Texto original: Association Française des Cinémas Art et essai, sin firma
Selección y Traducción al castellano: Susana Sherar

El Adamant, centro de día

El Adamant es un Centro de Día único en su género: es un edificio flotante. Construido sobre el Sena, en pleno corazón de París, alberga adultos que sufren de trastornos psíquicos, ofreciéndoles un marco terapéutico que los estructura en el tiempo y en el espacio, los ayuda a reanudar vínculos con el mundo, a volver a encontrar un poco de impulso. Abrió en julio del 2010. Forma parte del polo psiquiátrico París Centro, que comprende igualmente dos CMP (Centros Médico–psicológicos), un equipo móvil y dos unidades en el interior del hospital psiquiátrico Esquirol, dependiente del hospital de Saint Maurice. No es un lugar aislado, pues todas esas estructuras forman una red en la cual pacientes y terapeutas están invitados a circular y donde cada uno puede construir su propia cartografía, encontrar su propia solución entre los diferentes puntos de apoyo propuestos. Está abierto a los habitantes de los cuatro primeros distritos de París. El equipo que lo anima intenta resistir al descalabro y a la deshumanización de la psiquiatría. Allí, la vida cotidiana es objeto de una atención permanente. Cada uno, paciente o terapeuta, es invitado a «co–construirla». La función terapéutica es un asunto de todos, del colectivo. Todos pueden tomar parte, cualquiera sea su título, su estatuto, su lugar en el seno de la jerarquía. A nadie le choca que un paciente se confíe al que trabaja en el bar y que no diga gran cosa al psiquiatra, desde el momento que el equipo se da los medios necesarios de encadenar lo que se ha podido decir de manera esparcida. Los talleres son numerosos: dibujo y pintura, costura, música, diario, cine–club, radio, escritura, salidas culturales… pero los pacientes pueden también venir sin otra intención que la de pasar un momento, sentirse bien recibidos en el ambiente de ese lugar. Además, el objeto de un taller no es un fin en sí, no es más que un pretexto, una invitación a volver a tejer un lazo con el mundo, pues en esta concepción de la cura que reposa sobre la relación, toda ocasión es buena. El film Sur l’Adamant), de Nicolas Philibert,  nos propone subir a bordo para ir al encuentro de pacientes y terapeutas que inventan, día a día, el cotidiano en el Adamant.

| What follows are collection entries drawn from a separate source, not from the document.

One subsystem of AGORA2 Salmonella enterica subsp enterica serovar Gallinarum str 9184, a genome-scale metabolic model of Salmonella enterica subsp enterica serovar Gallinarum str 9184, version 2.01: 16 reactions and 34 genes.

- (S)-propane-1,2-diol → H2O + Propanal in the cytosol. S Propane 1 2 diol dehydratase (EC 4.2.1.28), encoded by (SEEG9184_RS10185 or WP_001256921.1) or (SEEG9184_RS10175 or WP_001090814.1) or (SEEG9184_RS10180 or WP_000405052.1).
- 2-Hydroxybutyrate + NAD+ ⇌ 2-Oxobutanoate + H+ + NADH in the cytosol. 2-Hydroxybutyrate:NAD+ Oxidoreductase (EC 1.1.1.27), encoded by SEEG9184_RS00735.
- 2-Oxobutanoate + CoA → Formate + Propanoyl-CoA in the cytosol. 2-Oxobutanoate formate lyase (EC 2.3.1.54), encoded by (SEEG9184_RS16605 or SEEG9184_RS03185 or SEEG9184_RS16255 or SEEG9184_RS04575) or SEEG9184_RS04575.
- H2O + Oxaloacetate + Propanoyl-CoA → 2-methylcitrate(3-) + CoA + H+ in the cytosol. 2-Methylcitrate Synthase (EC 2.3.3.5), encoded by (WP_000132748.1 or SEEG9184_RS18950) or SEEG9184_RS22925.
- 2-methylcitrate(3-) → (Z)-but-2-ene-1,2,3-tricarboxylate + H2O in the cytosol. 2-methylcitrate dehydratase (EC 4.2.1.79), encoded by WP_001272701.1 or SEEG9184_RS18945.
- (Z)-but-2-ene-1,2,3-tricarboxylate + H2O → (2S,3R)-3-hydroxybutane-1,2,3-tricarboxylate in the cytosol. 2-methylisocitrate dehydratase (EC 4.2.1.99), no gene assigned.
- (2S,3R)-3-hydroxybutane-1,2,3-tricarboxylate ⇌ Pyruvate + Succinate in the cytosol. methylisocitrate lyase (EC 4.1.3.30), encoded by WP_000052230.1 or SEEG9184_RS18955.
- Malonyl-CoA + Pyruvate ⇌ Acetyl-CoA + Oxaloacetate in the cytosol. Malonyl CoA pyruvate carboxytransferase, encoded by SEEG9184_RS21705.
- (S)-methylmalonyl-CoA(5-) + Pyruvate ⇌ Oxaloacetate + Propanoyl-CoA in the cytosol. S 2 Methyl 3 oxopropanoyl CoA pyruvate carboxyltransferase, encoded by SEEG9184_RS21705.
- phosphate + Propanoyl-CoA → CoA + Propanoyl phosphate in the cytosol. Phosphate acetyltransferase (EC 2.3.1.8), encoded by WP_000086697.1 or WP_000582936.1 or SEEG9184_RS08745.
- ADP + Propanoyl phosphate ⇌ ATP + Propionate in the cytosol. Propionate kinase (EC 2.7.2.1), encoded by (SEEG9184_RS04570 or WP_000095689.1 or SEEG9184_RS08750) or SEEG9184_RS04570 or SEEG9184_RS04570.
- ATP + CoA + Propionate → ADP + phosphate + Propanoyl-CoA in the cytosol. Acetate Coenzyme A Ligase (ADP-Forming) (EC 6.2.1.13), encoded by (WP_000083871.1 or SEEG9184_RS22560) and (SEEG9184_RS18940 or WP_000010206.1).
- ATP + CoA + Propionate → AMP + Propanoyl-CoA + Diphosphate in the cytosol. Acetyl Coenzyme A Synthase (Propionate) (EC 6.2.1.17), encoded by WP_000010206.1 or SEEG9184_RS18940.
- 3-hydroxypropionate + NAD+ ⇌ H+ + 3-oxopropanoate + NADH in the cytosol. 3-Hydroxypropionate Dehydrogenase (EC 1.1.1.59), encoded by SEEG9184_RS12640.
- CoA + 3-oxopropanoate + NADP+ ⇌ H+ + Malonyl-CoA + NADPH in the cytosol. 3-Oxopropanoate:NADP+ oxidoreductase (decarboxylating, CoA-acetylating), encoded by WP_000799943.1 or SEEG9184_RS01550.
- Acetoacetate + ATP + CoA → Acetoacetyl-CoA + AMP + Diphosphate in the cytosol. Acetoacetyl Coenzyme A:Acetate Coa-Transferase (EC 6.2.1.16), encoded by (WP_001576028.1 or SEEG9184_RS14255) and unknown gene.

Subsystem: Propanoate metabolism
r_2480_complex_formation | YGR170W_folding [Golgi] -> r_2480_complex [cytoplasm] | several | - | - | -
r_2481_complex_formation | YGR170W_folding [Golgi] -> r_2481_complex [cytoplasm] | several | - | - | -
r_2482_complex_formation | YGR170W_folding [Golgi] -> r_2482_complex [cytoplasm] | several | - | - | -
r_2483_complex_formation | YGR170W_folding [Golgi] -> r_2483_complex [cytoplasm] | several | - | - | -
r_2484_complex_formation | YGR170W_folding [Golgi] -> r_2484_complex [cytoplasm] | several | - | - | -
r_2485_complex_formation | YGR170W_folding [Golgi] -> r_2485_complex [cytoplasm] | several | - | - | -
r_2486_complex_formation | YGR170W_folding [Golgi] -> r_2486_complex [cytoplasm] | several | - | - | -
r_2487_complex_formation | YGR170W_folding [Golgi] -> r_2487_complex [cytoplasm] | several | - | - | -
r_2528_2_complex_formation | YNL130C_folding [mitochondrion] -> r_2528_2_complex [cytoplasm] | several | - | - | -
r_2529_2_complex_formation | YNL130C_folding [mitochondrion] -> r_2529_2_complex [cytoplasm] | several | - | - | -
r_2530_2_complex_formation | YNL130C_folding [mitochondrion] -> r_2530_2_complex [cytoplasm] | several | - | - | -
r_2531_2_complex_formation | YNL130C_folding [mitochondrion] -> r_2531_2_complex [cytoplasm] | several | - | - | -
r_2532_2_complex_formation | YNL130C_folding [mitochondrion] -> r_2532_2_complex [cytoplasm] | several | - | - | -
r_2533_2_complex_formation | YNL130C_folding [mitochondrion] -> r_2533_2_complex [cytoplasm] | several | - | - | -
r_2534_2_complex_formation | YNL130C_folding [mitochondrion] -> r_2534_2_complex [cytoplasm] | several | - | - | -
r_2535_2_complex_formation | YNL130C_folding [mitochondrion] -> r_2535_2_complex [cytoplasm] | several | - | - | -
r_2536_complex_formation | YCL004W_folding [mitochondrion] -> r_2536_complex [cytoplasm] | several | - | - | -
r_2537_complex_formation | YCL004W_folding [mitochondrion] -> r_2537_complex [cytoplasm] | several | - | - | -
r_2538_complex_formation | YCL004W_folding [mitochondrion] -> r_2538_complex [cytoplasm] | several | - | - | -
r_2539_complex_formation | YCL004W_folding [mitochondrion] -> r_2539_complex [cytoplasm] | several | - | - | -
r_2540_complex_formation | YCL004W_folding [mitochondrion] -> r_2540_complex [cytoplasm] | several | - | - | -
r_2541_complex_formation | YCL004W_folding [mitochondrion] -> r_2541_complex [cytoplasm] | several | - | - | -
r_2542_complex_formation | YHR100C_folding [mitochondrion] -> r_2542_complex [cytoplasm] | several | - | - | -
r_2543_complex_formation | YHR100C_folding [mitochondrion] -> r_2543_complex [cytoplasm] | several | - | - | -
r_2544_complex_formation | YHR100C_folding [mitochondrion] -> r_2544_complex [cytoplasm] | several | - | - | -
r_2545_complex_formation | YHR100C_folding [mitochondrion] -> r_2545_complex [cytoplasm] | several | - | - | -
r_2546_complex_formation | YHR100C_folding [mitochondrion] -> r_2546_complex [cytoplasm] | several | - | - | -
r_2547_complex_formation | YHR100C_folding [mitochondrion] -> r_2547_complex [cytoplasm] | several | - | - | -
r_2548_complex_formation | YDL142C_folding [mitochondrion] -> r_2548_complex [cytoplasm] | several | - | - | -
r_2549_complex_formation | YDL142C_folding [mitochondrion] -> r_2549_complex [cytoplasm] | several | - | - | -
r_2550_complex_formation | YDL142C_folding [mitochondrion] -> r_2550_complex [cytoplasm] | several | - | - | -
r_2551_complex_formation | YDL142C_folding [mitochondrion] -> r_2551_complex [cytoplasm] | several | - | - | -
r_2552_complex_formation | YDL142C_folding [mitochondrion] -> r_2552_complex [cytoplasm] | several | - | - | -
r_2553_complex_formation | YDL142C_folding [mitochondrion] -> r_2553_complex [cytoplasm] | several | - | - | -
r_2554_complex_formation | YDL142C_folding [mitochondrion] -> r_2554_complex [cytoplasm] | several | - | - | -
r_2555_complex_formation | YDL142C_folding [mitochondrion] -> r_2555_complex [cytoplasm] | several | - | - | -
r_2556_complex_formation | YDL142C_folding [mitochondrion] -> r_2556_complex [cytoplasm] | several | - | - | -
r_2557_complex_formation | YDL142C_folding [mitochondrion] -> r_2557_complex [cytoplasm] | several | - | - | -
r_2558_complex_formation | YDL142C_folding [mitochondrion] -> r_2558_complex [cytoplasm] | several | - | - | -
r_2559_complex_formation | YDL142C_folding [mitochondrion] -> r_2559_complex [cytoplasm] | several | - | - | -
r_2560_complex_formation | YDL142C_folding [mitochondrion] -> r_2560_complex [cytoplasm] | several | - | - | -
r_2561_complex_formation | YDL142C_folding [mitochondrion] -> r_2561_complex [cytoplasm] | several | - | - | -
r_2562_complex_formation | YDL142C_folding [mitochondrion] -> r_2562_complex [cytoplasm] | several | - | - | -
r_2563_complex_formation | YDL142C_folding [mitochondrion] -> r_2563_complex [cytoplasm] | several | - | - | -
r_2564_complex_formation | YDL142C_folding [mitochondrion] -> r_2564_complex [cytoplasm] | several | - | - | -
r_2565_complex_formation | YDL142C_folding [mitochondrion] -> r_2565_complex [cytoplasm] | several | - | - | -
r_2566_complex_formation | YDL142C_folding [mitochondrion] -> r_2566_complex [cytoplasm] | several | - | - | -
r_2567_complex_formation | YDL142C_folding [mitochondrion] -> r_2567_complex [cytoplasm] | several | - | - | -
r_2568_complex_formation | YDL142C_folding [mitochondrion] -> r_2568_complex [cytoplasm] | several | - | - | -
r_2569_complex_formation | YDL142C_folding [mitochondrion] -> r_2569_complex [cytoplasm] | several | - | - | -
r_2570_complex_formation | YDL142C_folding [mitochondrion] -> r_2570_complex [cytoplasm] | several | - | - | -
r_2571_complex_formation | YDL142C_folding [mitochondrion] -> r_2571_complex [cytoplasm] | several | - | - | -
r_2572_complex_formation | YDL142C_folding [mitochondrion] -> r_2572_complex [cytoplasm] | several | - | - | -
r_2573_complex_formation | YDL142C_folding [mitochondrion] -> r_2573_complex [cytoplasm] | several | - | - | -
r_2574_complex_formation | YDL142C_folding [mitochondrion] -> r_2574_complex [cytoplasm] | several | - | - | -
r_2575_complex_formation | YDL142C_folding [mitochondrion] -> r_2575_complex [cytoplasm] | several | - | - | -
r_2576_complex_formation | YDL142C_folding [mitochondrion] -> r_2576_complex [cytoplasm] | several | - | - | -
r_2577_complex_formation | YDL142C_folding [mitochondrion] -> r_2577_complex [cytoplasm] | several | - | - | -
r_2578_complex_formation | YDL142C_folding [mitochondrion] -> r_2578_complex [cytoplasm] | several | - | - | -
r_2579_complex_formation | YDL142C_folding [mitochondrion] -> r_2579_complex [cytoplasm] | several | - | - | -
r_2580_complex_formation | YDL142C_folding [mitochondrion] -> r_2580_complex [cytoplasm] | several | - | - | -
r_2581_complex_formation | YDL142C_folding [mitochondrion] -> r_2581_complex [cytoplasm] | several | - | - | -
r_2582_complex_formation | YDL142C_folding [mitochondrion] -> r_2582_complex [cytoplasm] | several | - | - | -
r_2583_complex_formation | YDL142C_folding [mitochondrion] -> r_2583_complex [cytoplasm] | several | - | - | -
r_2584_complex_formation | YGR110W_folding [mitochondrion] -> r_2584_complex [cytoplasm] | several | - | - | -
r_2585_complex_formation | YGR110W_folding [mitochondrion] -> r_2585_complex [cytoplasm] | several | - | - | -
r_2586_complex_formation | YGR110W_folding [mitochondrion] -> r_2586_complex [cytoplasm] | several | - | - | -
SRR9206100.asm1 (Gibbons-Lab/2021_microbiome_course_data): Alternate Carbon Metabolism
Organism: an organism or community that the file does not name
105 reactions and 90 genes.
The model file names no subsystems; reactions are grouped by the subsystem or pathway that their identifiers have in BiGG, VMH, KEGG or MetaCyc.

1. S-Propane-1,2-diol facilitated transport (12PPDt)
   (S)-Propane-1,2-diol [extracellular space] ⇌ (S)-Propane-1,2-diol [cytosol]
   Genes: k141_101_47

2. Lacaldehyde reductase (S-propane-1,2-diol forming) (LCARS), EC 1.1.1.77
   H+ + L-Lactaldehyde + Nicotinamide adenine dinucleotide - reduced ⇌ (S)-Propane-1,2-diol + Nicotinamide adenine dinucleotide  (cytosol)
   Genes: k141_141_126

3. 1,3-propanediol dehydrogenase (13PPDH2)
   3-Hydroxypropanal + H+ + Nicotinamide adenine dinucleotide phosphate - reduced ⇌ 1,3-Propanediol + Nicotinamide adenine dinucleotide phosphate  (cytosol)
   Genes: k141_42_127

4. Alpha-amylase (AAMYL)
   1,4-alpha-D-glucan → Maltohexaose  (cytosol)
   Genes: k141_18_80

5. Amylomaltase (maltohexaose) (AMALT4), EC 2.4.1.25
   Maltose + Maltohexaose → D-Glucose + Maltoheptaose  (cytosol)
   Genes: k141_42_167

6. Maltodextrin glucosidase (maltoheptaose) (MLTG5), EC 3.2.1.20
   H2O + Maltoheptaose → D-Glucose + Maltohexaose  (cytosol)
   Genes: k141_134_2

7. Maltodextrin glucosidase (maltohexaose) (MLTG4), EC 3.2.1.20
   H2O + Maltohexaose → D-Glucose + Maltopentaose  (cytosol)
   Genes: k141_134_2

8. Amylomaltase (maltopentaose) (AMALT3), EC 2.4.1.25
   Maltose + Maltopentaose → D-Glucose + Maltohexaose  (cytosol)
   Genes: k141_42_167

9. Maltodextrin glucosidase (maltopentaose) (MLTG3), EC 3.2.1.20, 3.2.1.74
   H2O + Maltopentaose → D-Glucose + Maltotetraose  (cytosol)
   Genes: k141_134_2

10. Amylomaltase (maltotetraose) (AMALT2), EC 2.4.1.25
   Maltose + Maltotetraose → D-Glucose + Maltopentaose  (cytosol)
   Genes: k141_42_167

11. Maltodextrin glucosidase (maltotetraose) (MLTG2)
   H2O + Maltotetraose → D-Glucose + Maltotriose  (cytosol)
   Genes: k141_134_2

12. Amylomaltase (maltotriose) (AMALT1), EC 2.4.1.25
   Maltose + Maltotriose → D-Glucose + Maltotetraose  (cytosol)
   Genes: k141_42_167

13. Maltodextrin glucosidase (maltotriose) (MLTG1), EC 3.2.1.20
   H2O + Maltotriose → D-Glucose + Maltose  (cytosol)
   Genes: k141_134_2 or k141_141_49

14. Maltose trehalose isomerase (MTI), EC 5.4.99.16
   Trehalose ⇌ Maltose  (cytosol)
   Genes: k141_134_4

15. Alpha-amylase (periplasm) (AAMYLpp)
   1,4-alpha-D-glucan → Maltohexaose  (periplasm)
   Genes: k141_134_4

16. N-acetylmuramate 6-phosphate hydrolase (ACM6PH), EC 4.2.1.126
   N-acetylmuramate 6-phosphate + H2O → N-Acetyl-D-glucosamine 6-phosphate + D-Lactate  (cytosol)
   Genes: k141_42_122

17. N-acetylglucosamine-6-phosphate deacetylase (AGDC), EC 3.5.1.25
   N-Acetyl-D-glucosamine 6-phosphate + H2O → Acetate + D-Glucosamine 6-phosphate  (cytosol)

18. Glucosamine-6-phosphate deaminase (G6PDA), EC 3.5.99.6
   D-Glucosamine 6-phosphate + H2O → D-Fructose 6-phosphate + Ammonium  (cytosol)
   Genes: k141_42_7 or k141_42_8

19. D-fructose 6-phosphate phosphatase (F6PP)
   D-Fructose 6-phosphate + H2O → D-Fructose + Phosphate  (cytosol)
   Genes: k141_137_18

20. Hexokinase (D-fructose:ATP) (HEX7), EC 2.7.1.1, 2.7.1.4
   ATP + D-Fructose → ADP + D-Fructose 6-phosphate + H+  (cytosol)
   Genes: k141_110_20 or k141_17_81 or k141_73_18 or k141_73_74 or k141_73_99

21. Mannitol-1-phosphate 5-dehydrogenase (M1PD), EC 1.1.1.17
   D-Mannitol 1-phosphate + Nicotinamide adenine dinucleotide ⇌ D-Fructose 6-phosphate + H+ + Nicotinamide adenine dinucleotide - reduced  (cytosol)
   Genes: k141_59_92

22. Mannose-6-phosphate isomerase (MAN6PI), EC 5.3.1.8
   D-Mannose 6-phosphate ⇌ D-Fructose 6-phosphate  (cytosol)
   Genes: k141_42_163 or k141_42_4

23. Sorbitol-6-phosphate dehydrogenase (SBTPD), EC 1.1.1.140
   Nicotinamide adenine dinucleotide + D-Sorbitol 6-phosphate ⇌ D-Fructose 6-phosphate + H+ + Nicotinamide adenine dinucleotide - reduced  (cytosol)

24. N-acetylmannosamine 6-phosphate epimerase (AMANAPEr), EC 5.1.3.9
   N-Acetyl-D-mannosamine 6-phosphate ⇌ N-Acetyl-D-glucosamine 6-phosphate  (cytosol)

25. N-Acetylneuraminate lyase (ACNML), EC 4.1.3.3
   N-Acetylneuraminate → N-Acetyl-D-mannosamine + Pyruvate  (cytosol)
   Genes: k141_57_87

26. N-acetyl-D-mannosamine kinase (AMANK), EC 2.7.1.60
   N-Acetyl-D-mannosamine + ATP → N-Acetyl-D-mannosamine 6-phosphate + ADP + H+  (cytosol)
   Genes: k141_110_61 or k141_73_74

27. Alcohol dehydrogenase (glycerol) (ALCD19), EC 1.1.1.21, 1.1.1.72
   D-Glyceraldehyde + H+ + Nicotinamide adenine dinucleotide - reduced ⇌ Glycerol + Nicotinamide adenine dinucleotide  (cytosol)
   Genes: k141_141_126 or k141_51_28

28. Glycerol kinase (GLYK), EC 2.7.1.30
   ATP + Glycerol → ADP + Glycerol 3-phosphate + H+  (cytosol)
   Genes: k141_59_30

29. Glycerol-3-phosphate dehydrogenase (NADP) (G3PD2), EC 1.1.1.94
   Glycerol 3-phosphate + Nicotinamide adenine dinucleotide phosphate ⇌ Dihydroxyacetone phosphate + H+ + Nicotinamide adenine dinucleotide phosphate - reduced  (cytosol)
   Genes: k141_127_27

30. Alkaline phosphatase (ALKP), EC 3.1.3.1, 3.1.3.2
   Dihydroxyacetone phosphate + H2O → Dihydroxyacetone + Phosphate  (cytosol)
   Genes: k141_117_5 or k141_137_18 or k141_144_5

31. Dihydroxyacetone phosphotransferase (DHAPT), EC 2.7.1.121
   Dihydroxyacetone + Phosphoenolpyruvate → Dihydroxyacetone phosphate + Pyruvate  (cytosol)
   Genes: k141_59_111 or (k141_59_111 and k141_59_112)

Nicolas Philibert en el Festival de Berlín.

–¿Cómo nació este film?

–Yo empecé a escuchar hablar del Adamant hace por lo menos quince años, cuando no era más que un proyecto. En esa época, la psicóloga clínica y psicoanalista Linda de Zitter, con quien quedé muy unido desde la filmación en 1995 de Los mínimos detalles (La moindre des choses) en la clínica psiquiátrica La Borde, formaba parte de la aventura exaltante que fue su creación: durante meses, pacientes y terapeutas se reunían con un equipo de arquitectos para sentar las bases de la misma, y lo que al principio no era sino un sueño utópico, terminó realizándose.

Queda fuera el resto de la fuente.